Que s'est-il passé depuis 2012? 2012, c'était tout de même il y a trois ans et un certain nombre de choses se sont passées depuis. D'une part, un très gros travail a été effectué avec les cantons. Il y a eu des contacts extrêmement fréquents et extrêmement fructueux entre l'administration fédérale et les cantons, pour savoir comment on allait appliquer de façon précise les textes de la loi et des ordonnances, de façon à ce que les compétences des cantons soient préservées, comme le demande Monsieur Leo Müller dans sa motion.

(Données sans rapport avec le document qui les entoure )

One subsystem of 2653933.3 (emmamglass/ProbioticsAndWomensHealth), a genome-scale metabolic model of Citrobacter telavivensis: 7 reactions and 12 genes.
The model file names no subsystems; reactions are grouped by the subsystem or pathway that their identifiers have in BiGG, VMH, KEGG or MetaCyc.

reaction | equation | compartment | EC | gene rule | PMID
S-Adenosyl-L-Methionine:Malonyl-Coa O-Methyltransferase | Malonyl-CoA + S-Adenosyl-L-methionine <=> Malonyl-CoA methyl ester + S-Adenosyl-homocysteine | cytosol | 2.1.1.197 | cth:Cthe_0024 or tho:SP60_05695 or cfar:CI104_08280 | -
Pimelyl-[Acyl-Carrier Protein] Methyl Ester Hydrolase | O-[S-(6-methoxycarbonylhexanoyl)pantetheine-4'-phosphoryl]-L-serine(1-) residue + H2O <=> 7-Hydroxy-7-oxoheptanoyl-[acyl-carrier protein] + Methanol | cytosol | 3.1.1.85 | gsu:GSU2628 or cama:F384_18520 | -
6-Carboxyhexanoyl-Coa:L-Alanine C-Carboxyhexanoyltransferase (Decarboxylating) | Pimeloyl-CoA + L-Alanine + H+ <=> 8-Amino-7-oxononanoate + CoA + CO2 | cytosol | 2.3.1.47 | cama:F384_04875 or cama:F384_03545 | -
7,8-diaminonanoate transaminase | S-Adenosyl-L-methionine + 8-Amino-7-oxononanoate <=> S-Adenosyl-4-methylthio-2-oxobutanoate + 7-8-Diaminononanoate | cytosol | 2.6.1.62 | cama:F384_03535 | -
7,8-Diaminononanoate:carbon-dioxide cyclo-ligase | CO2 + 7-8-Diaminononanoate + ATP => Dethiobiotin + ADP + Phosphate + 3 H+ | cytosol | 6.3.3.3 | sgl:SG1466 or caf:AL524_15580 or cir:C2U53_17530 | -
Biotin:CoA ligase (AMP-forming) | BIOT + ATP => Biotinyl-5-AMP + PPi | cytosol | 6.2.1.11, 6.3.4.10, 6.3.4.11 | cama:F384_21870 | -
Biotinyl-5'-AMP:apo-[carboxylase] ligase (AMP-forming) | Apo-[carboxylase] + Biotinyl-5-AMP <=> AMP + 2 H+ + Holo-[carboxylase] | cytosol | 6.3.4.10, 6.3.4.11, 6.3.4.15 | cama:F384_21870 | -

Subsystem: Biotin metabolism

D'autre part - et notre rapporteur l'a indiqué de façon précise tout à l'heure -, un travail législatif a été fait par les Chambres fédérales, avec d'abord l'adoption par notre conseil, le 16 mars 2015, de la motion 15.3001, déposée par la CEATE de notre conseil. Dans cette motion, nous demandions que l'ordonnance sur la protection des eaux soit modifiée afin de donner une plus grande marge de manoeuvre aux cantons. Un deuxième texte a aussi été adopté, en automne 2014. Il s'agissait de la motion 12.3334, déposée par la CEATE-CN, qui répondait aux préoccupations des milieux des agriculteurs et qui portait sur la problématique de la compensation des surfaces d'assolement.

En d'autres termes, depuis 2012 on a fait beaucoup de chemin. Depuis 2012, on a adopté deux motions qui demandent des choses très précises au Conseil fédéral et, d'autre part, un gros travail a été effectué sur le terrain. C'est donc dire qu'aujourd'hui on doit admettre que l'exercice est fait et que le moment est venu de laisser tranquillement aller de l'avant les démarches qui sont en cours, de ramener un peu de sérénité dans ce dossier.

Aujourd'hui, on doit admettre qu'il n'y a plus de nécessité de légiférer, d'aller au-delà de ce qu'on a déjà fait et que, au fond, si la motion Müller Leo pouvait être compréhensible en 2012, elle est totalement inutile aujourd'hui.

A cet égard, je dois attirer votre attention sur la lettre datée du 24 novembre 2015, que vous avez reçue de la BPUK - à savoir de la Conférence suisse des directeurs cantonaux des travaux publics, de l'aménagement du territoire et de l'environnement, en français la DTAP. Il s'agit donc en somme des conseillers d'Etat qui sont en charge de ces questions. La DTAP nous écrit ceci au sujet de la motion Müller Leo - je cite simplement la conclusion de ce courrier:

"Die Vorstösse auf Bundesebene führen in den Kantonen zu Verunsicherung und erschweren die Umsetzungsarbeiten zur Gewässerraumausscheidung massgeblich. Für die Kantone ist es daher wichtig, dass in diesem Thema Rechtssicherheit geschaffen wird und bis nach Fertigstellung der Arbeiten keine weiteren Vorstösse zum Thema Gewässerraum überwiesen werden."

Voilà ce que nous disent les cantons. Il me semble que cela est frappé au coin du bon sens. On a déjà voté tous les textes que l'on pouvait voter. Aujourd'hui, la motion Müller Leo vient, selon une expression que l'on utilise en français, comme la grêle après les vendanges, c'est-à-dire bien trop tardivement pour avoir le moindre effet.

Rejetons cette motion et laissons travailler ceux qui travaillent actuellement sur ces questions.